Gentrification has gone planetary, 2 and has been a key urban process in East Asian cities as well, even though the very expression of gentrification is less known in everyday discourses. 3 Reflecting the condensed urbanisation and economic development of the region, gentrification in East Asia has been largely in the form of new-build gentrification. 4 Condensed urbanisation and economic development in East Asia meant that cities were subject to major socio-spatial restructuring at an unprecedented pace, involving the re-writing of the landscape and the rise of various urban redevelopment projects. Substandard or dilapidated neighbourhoods, which used to be homes to millions of poor urbanites, were cleared to make way for affluent upscale residential and commercial complexes that catered for the needs of more desirable populations. A large majority of existing residents had to bear the brunt of new-build gentrification. 5
The rise of new-build gentrification in East Asia is helped by the powerful presence of the developmental state (and the Party State in mainland China). The state plays an instrumental role for the socio-spatial restructuring of cities, especially when there are needs of creating conditions of real estate investment by clearing sites of fragmented property rights or by transferring public assets into private hands (e.g., slum clearance, land expropriation). 6
More recently, classic forms of gentrification have also come to prevail in East Asia, but developing as commercial gentrification in the shadow of new-build gentrification. 7 This process includes the commercialisation of surviving heritage sites and of those spatial remnants of the by-gone era such as alleyways of traditional neighbourhoods that escaped redevelopment. Increased affluence among populations in East Asia and the popular appeal of tourism have also contributed to the transformation of scenic and exotic places into tourist attractions. While small-scale individual entrepreneurs become gentrifiers in this process, it is the arrival of real estate capital and speculative interests, which bring about profound commercial changes that create irreversible damages to the lives of local communities.

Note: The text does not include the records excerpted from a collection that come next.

Lysine degradation, lysine => saccharopine => acetoacetyl-CoA (module M00032, complete in this genome)
1) L-Lysine => N6-(L-1,3-Dicarboxypropyl)-L-lysine. N6-(L-1,3-Dicarboxypropyl)-L-lysine + NADP+ + H2O <=> L-Lysine + 2-Oxoglutarate + NADPH + H+ (R00716, EC 1.5.1.8). Catalysed by alpha-aminoadipic semialdehyde synthase: AASS (123250759).
2) N6-(L-1,3-Dicarboxypropyl)-L-lysine <=> L-2-Aminoadipate 6-semialdehyde. N6-(L-1,3-Dicarboxypropyl)-L-lysine + NAD+ + H2O <=> L-Glutamate + L-2-Aminoadipate 6-semialdehyde + NADH + H+ (R02313, EC 1.5.1.9). Catalysed by alpha-aminoadipic semialdehyde synthase: AASS.
3) L-2-Aminoadipate 6-semialdehyde => L-2-Aminoadipate. L-2-Aminoadipate 6-semialdehyde + NAD+ + H2O <=> L-2-Aminoadipate + NADH + H+ (R03102, EC 1.2.1.31). Catalysed by aldehyde dehydrogenase family 7 member A1: ALDH7A1 (123236124). Alternatively: L-2-Aminoadipate 6-semialdehyde + NADP+ + H2O <=> L-2-Aminoadipate + NADPH + H+ (R03103, EC 1.2.1.31). Catalysed by aldehyde dehydrogenase family 7 member A1: ALDH7A1.
4) L-2-Aminoadipate <=> 2-Oxoadipate. L-2-Aminoadipate + 2-Oxoglutarate <=> 2-Oxoadipate + L-Glutamate (R01939, EC 2.6.1.39). Catalysed by kynurenine/2-aminoadipate aminotransferase: AADAT (123253018).
5) 2-Oxoadipate + Enzyme N6-(lipoyl)lysine => [Dihydrolipoyllysine-residue succinyltransferase] S-glutaryldihydrolipoyllysine. 2-Oxoadipate + Enzyme N6-(lipoyl)lysine <=> [Dihydrolipoyllysine-residue succinyltransferase] S-glutaryldihydrolipoyllysine + CO2 (R01940, EC 1.2.4.-). Catalysed by 2-oxoadipate dehydrogenase E1 component: DHTKD1 (123248719). Alternatively: 2-Oxoadipate + Thiamin diphosphate <=> 4-Carboxy-1-hydroxybutyryl-ThPP + CO2 (R13166, EC 1.2.4.-). Catalysed by 2-oxoadipate dehydrogenase E1 component: DHTKD1. Then: 4-Carboxy-1-hydroxybutyryl-ThPP + Enzyme N6-(lipoyl)lysine <=> [Dihydrolipoyllysine-residue succinyltransferase] S-glutaryldihydrolipoyllysine + Thiamin diphosphate (R13167, EC 1.2.4.-). Catalysed by 2-oxoadipate dehydrogenase E1 component: DHTKD1.
6) [Dihydrolipoyllysine-residue succinyltransferase] S-glutaryldihydrolipoyllysine => Glutaryl-CoA. Glutaryl-CoA + Enzyme N6-(dihydrolipoyl)lysine <=> CoA + [Dihydrolipoyllysine-residue succinyltransferase] S-glutaryldihydrolipoyllysine (R02571, EC 2.3.1.61). Catalysed by 2-oxoglutarate dehydrogenase E2 component (dihydrolipoamide succinyltransferase): DLST (123237801).
- Alternative to steps 5-6: 2-Oxoadipate => Glutaryl-CoA. 2-Oxoadipate + CoA + NAD+ <=> Glutaryl-CoA + CO2 + NADH + H+ (R01933, EC 1.2.1.-). Catalysed by dihydrolipoyl dehydrogenase: DLD (123249487); 2-oxoglutarate dehydrogenase E2 component (dihydrolipoamide succinyltransferase): DLST; 2-oxoadipate dehydrogenase E1 component: DHTKD1.
7) New starting compound: Enzyme N6-(dihydrolipoyl)lysine => Enzyme N6-(lipoyl)lysine. Enzyme N6-(dihydrolipoyl)lysine + NAD+ <=> Enzyme N6-(lipoyl)lysine + NADH + H+ (R07618, EC 1.8.1.4). Catalysed by dihydrolipoyl dehydrogenase: DLD.
8) From the product of step 6: Glutaryl-CoA => Crotonoyl-CoA. Glutaryl-CoA + Electron-transferring flavoprotein <=> Crotonoyl-CoA + Reduced electron-transferring flavoprotein + CO2 (R02488, EC 1.3.8.6). Catalysed by glutaryl-CoA dehydrogenase: GCDH (123232088).
9) Crotonoyl-CoA => (S)-3-Hydroxybutanoyl-CoA. (S)-3-Hydroxybutanoyl-CoA <=> Crotonoyl-CoA + H2O (R03026, EC 4.2.1.17). Catalysed by enoyl-CoA hydratase: 123231371, ECHS1 (123236474); enoyl-CoA hydratase / 3-hydroxyacyl-CoA dehydrogenase / 3,2-trans-enoyl-CoA isomerase: EHHADH (123244682); enoyl-CoA hydratase / long-chain 3-hydroxyacyl-CoA dehydrogenase: HADHA (123237091).
10) (S)-3-Hydroxybutanoyl-CoA <=> Acetoacetyl-CoA. (S)-3-Hydroxybutanoyl-CoA + NAD+ <=> Acetoacetyl-CoA + NADH + H+ (R01975, EC 1.1.1.35). Catalysed by 3-hydroxyacyl-CoA dehydrogenase: HADH (123252249); enoyl-CoA hydratase / 3-hydroxyacyl-CoA dehydrogenase / 3,2-trans-enoyl-CoA isomerase: EHHADH.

Like all other urban processes, gentrification in East Asia unfolds across geographies in an uneven way. As expressed elsewhere, when studying gentrification, there is a need to “adhere to a more open-minded approach, which understands gentrification as constitutive of diverse urban processes at work”. 8 Gentrification may be a more dominant urban process in a given place, while it may remain less influential or only emergent somewhere else. While major urban agglomerations in East Asia attract investments that fuel the sustenance of real estate interests and hence a mix of new-build and commercial gentrification, other more regional cities may experience stagnation or shrinkage while selectively experiencing commercial gentrification and touristification in pockets of scenic attractions. Upon examining gentrifications in East Asia, what is more important than the identification of gentrification in a given locality is to critically explore the ways in which gentrification has become part of aspirational urbanism, 9 as a state policy and strategy aimed at remaking cities in the imagination of the rich and powerful.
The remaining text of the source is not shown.